Material provided section start

GPR61 IDG GPCR ARCHS4 coexpression
Homo sapiens, Enrichr library ARCHS4 IDG Coexp

Set type: genes whose expression correlates most with the named gene across public RNA-seq samples
Resource: http://amp.pharm.mssm.edu/archs4

Genes (299):
ADAM11, ADAM22, ADAM23, ADCY1, ADGRB2, ADH5P4, AGAP2, AJAP1, AK5, ANK2, APBA1, APBB1, APLP1, ARHGEF9, ARNT2, ASTN1, ATP1A3, ATP2B2, ATP2B3, ATP9A, ATRNL1, B4GAT1, BEX4, BRSK1, BSN,
BTBD8, C11orf87, C20orf202, CA11, CABP1, CACNA1E, CACNB4, CACNG3, CADM2, CADM3, CALM1, CALM3, CALY, CAMK2A, CAMK2B, CASKIN1, CCDC184, CCDC85A, CCK, CDK3, CDK5R2, CDKL5, CDS2, CELF4, CELF5,
CEND1, CHD5, CHN1, CHRM1, CHRNB2, CICP13, CLIP3, CLSTN3, CLVS2, CNTNAP1, CPLX2, CREG2, CTB-47B8.5, CTD-2244C20.1, CTD-2555K7.1, CTNNA2, CTNND2, CYP46A1, DCLK1, DDN, DDX25, DEAF1, DIRAS1, DIRAS2, DIRC3,
DLG2, DLG4, DLGAP1, DNAJC6, DNM1, DNM3, DOCK3, DRP2, DSCAML1, DUX4L9, EIF3KP1, ENC1, ENPP7P6, EPB41L1, FAIM2, FAM131B, FAM163B, FEV, FGF13, FRMPD4, FRRS1L, FUT9, GABARAPL1, GABBR1, GABRA1,
GABRA4, GABRA5, GABRG2, GALNT17, GALNTL6, GDI1, GNAO1, GNG3, GPR52, GRIA1, GRIA2, GRIN1, GRIN2A, GRIN2B, GRM5, HECW1, HPCA, HPCAL4, HSPA12A, HTATSF1P2, HTR5A, IDS, IGHV3-62, IQCJ, JPH3,
JPH4, KALRN, KCNA1, KCNA2, KCNC2, KCNH1, KCNH3, KCNJ4, KCNJ9, KCNQ2, KCNS1, KCNS2, KCNT1, KCTD2, KIAA0513, KIAA1549L, KIF1A, KIF1B, KIF3C, KIF5A, KIF5C, KLC1, KRT222, LMO3, LMTK3,
LONRF2, LRFN5, LRP1B, LRTM2, MAP1A, MAP2, MAPK8IP1, MAPK8IP2, MAPRE3, MAPT, MIMS3P, MOAP1, MTURN, MYRIP, MYT1L, NAP1L5, NAPB, NCDN, NCS1, NDFIP1, NDRG4, NECAB1, NFASC, NGEF, NMNAT2,
NPTXR, NRGN, NRXN2, NSG2, NTRK3, OLFM1, OPCML, OTOP3, OTUD7A, PABPC1P2, PACS2, PACSIN1, PCDHGC5, PCLO, PEX5L, PGBD5, PHF24, PHYHIP, PITPNM3, PLCB1, PLPPR5, PNMA2, PNMA8B, PPFIA2, PPP2R2B,
PPP2R2C, PPP3R1, PREPL, PRKAR1B, PSD, PSD3, PTPN5, RAB3A, RAB3C, RAB6B, RAPGEF4, RAPGEF5, RASD2, RASGRF1, RBFOX1, REEP2, RGS7, RGS7BP, RIMS3, RIMS4, RP11-356C4.6, RP11-382H24.2, RP11-577N1.2, RP11-863K10.4, RP5-1187M17.10,
RPH3A, RTN3, RTN4, RUNDC3A, SAMD14, SBF1P1, SCAMP5, SCN2A, SCN2B, SCN3B, SCN8A, SEPTIN3, SEPTIN5, SHISA7, SLC12A5, SLC17A7, SLC1A2, SLC22A17, SLC35G6, SLC4A10, SLC6A17, SLC6A7, SLC8A2, SMIM10L2A, SMIM10L2B,
SMIM43, SNAP25, SNAP91, SNCB, SNPH, SNX32, SORCS3, SPTBN4, SRCIN1, ST8SIA3, STMN2, STX1A, STX1B, STXBP1, STXBP5L, SULT4A1, SV2A, SV2B, SYBU, SYN1, SYN2, SYNGR1, SYNGR3, SYNPR, SYP,
SYT1, SYT11, TMEM130, TMEM151B, TMEM178A, TMEM178B, TMEM35A, TMEM59L, TMOD2, TPPP, TRAV13-1, TRBV23-1, TSPYL4, TTC9B, TUBB2A, UNC13A, UNC5A, UNC80, VAMP2, VSNL1, VXN, YWHAG, YWHAH, ZNF365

Material provided section end

* [Assignment]:
Reproduce the material verbatim, line by line.

* [Solution]:
GPR61 IDG GPCR ARCHS4 coexpression
Homo sapiens, Enrichr library ARCHS4 IDG Coexp

Set type: genes whose expression correlates most with the named gene across public RNA-seq samples
Resource: http://amp.pharm.mssm.edu/archs4

Genes (299):
ADAM11, ADAM22, ADAM23, ADCY1, ADGRB2, ADH5P4, AGAP2, AJAP1, AK5, ANK2, APBA1, APBB1, APLP1, ARHGEF9, ARNT2, ASTN1, ATP1A3, ATP2B2, ATP2B3, ATP9A, ATRNL1, B4GAT1, BEX4, BRSK1, BSN,
BTBD8, C11orf87, C20orf202, CA11, CABP1, CACNA1E, CACNB4, CACNG3, CADM2, CADM3, CALM1, CALM3, CALY, CAMK2A, CAMK2B, CASKIN1, CCDC184, CCDC85A, CCK, CDK3, CDK5R2, CDKL5, CDS2, CELF4, CELF5,
CEND1, CHD5, CHN1, CHRM1, CHRNB2, CICP13, CLIP3, CLSTN3, CLVS2, CNTNAP1, CPLX2, CREG2, CTB-47B8.5, CTD-2244C20.1, CTD-2555K7.1, CTNNA2, CTNND2, CYP46A1, DCLK1, DDN, DDX25, DEAF1, DIRAS1, DIRAS2, DIRC3,
DLG2, DLG4, DLGAP1, DNAJC6, DNM1, DNM3, DOCK3, DRP2, DSCAML1, DUX4L9, EIF3KP1, ENC1, ENPP7P6, EPB41L1, FAIM2, FAM131B, FAM163B, FEV, FGF13, FRMPD4, FRRS1L, FUT9, GABARAPL1, GABBR1, GABRA1,
GABRA4, GABRA5, GABRG2, GALNT17, GALNTL6, GDI1, GNAO1, GNG3, GPR52, GRIA1, GRIA2, GRIN1, GRIN2A, GRIN2B, GRM5, HECW1, HPCA, HPCAL4, HSPA12A, HTATSF1P2, HTR5A, IDS, IGHV3-62, IQCJ, JPH3,
JPH4, KALRN, KCNA1, KCNA2, KCNC2, KCNH1, KCNH3, KCNJ4, KCNJ9, KCNQ2, KCNS1, KCNS2, KCNT1, KCTD2, KIAA0513, KIAA1549L, KIF1A, KIF1B, KIF3C, KIF5A, KIF5C, KLC1, KRT222, LMO3, LMTK3,
LONRF2, LRFN5, LRP1B, LRTM2, MAP1A, MAP2, MAPK8IP1, MAPK8IP2, MAPRE3, MAPT, MIMS3P, MOAP1, MTURN, MYRIP, MYT1L, NAP1L5, NAPB, NCDN, NCS1, NDFIP1, NDRG4, NECAB1, NFASC, NGEF, NMNAT2,
NPTXR, NRGN, NRXN2, NSG2, NTRK3, OLFM1, OPCML, OTOP3, OTUD7A, PABPC1P2, PACS2, PACSIN1, PCDHGC5, PCLO, PEX5L, PGBD5, PHF24, PHYHIP, PITPNM3, PLCB1, PLPPR5, PNMA2, PNMA8B, PPFIA2, PPP2R2B,
PPP2R2C, PPP3R1, PREPL, PRKAR1B, PSD, PSD3, PTPN5, RAB3A, RAB3C, RAB6B, RAPGEF4, RAPGEF5, RASD2, RASGRF1, RBFOX1, REEP2, RGS7, RGS7BP, RIMS3, RIMS4, RP11-356C4.6, RP11-382H24.2, RP11-577N1.2, RP11-863K10.4, RP5-1187M17.10,
RPH3A, RTN3, RTN4, RUNDC3A, SAMD14, SBF1P1, SCAMP5, SCN2A, SCN2B, SCN3B, SCN8A, SEPTIN3, SEPTIN5, SHISA7, SLC12A5, SLC17A7, SLC1A2, SLC22A17, SLC35G6, SLC4A10, SLC6A17, SLC6A7, SLC8A2, SMIM10L2A, SMIM10L2B,
SMIM43, SNAP25, SNAP91, SNCB, SNPH, SNX32, SORCS3, SPTBN4, SRCIN1, ST8SIA3, STMN2, STX1A, STX1B, STXBP1, STXBP5L, SULT4A1, SV2A, SV2B, SYBU, SYN1, SYN2, SYNGR1, SYNGR3, SYNPR, SYP,
SYT1, SYT11, TMEM130, TMEM151B, TMEM178A, TMEM178B, TMEM35A, TMEM59L, TMOD2, TPPP, TRAV13-1, TRBV23-1, TSPYL4, TTC9B, TUBB2A, UNC13A, UNC5A, UNC80, VAMP2, VSNL1, VXN, YWHAG, YWHAH, ZNF365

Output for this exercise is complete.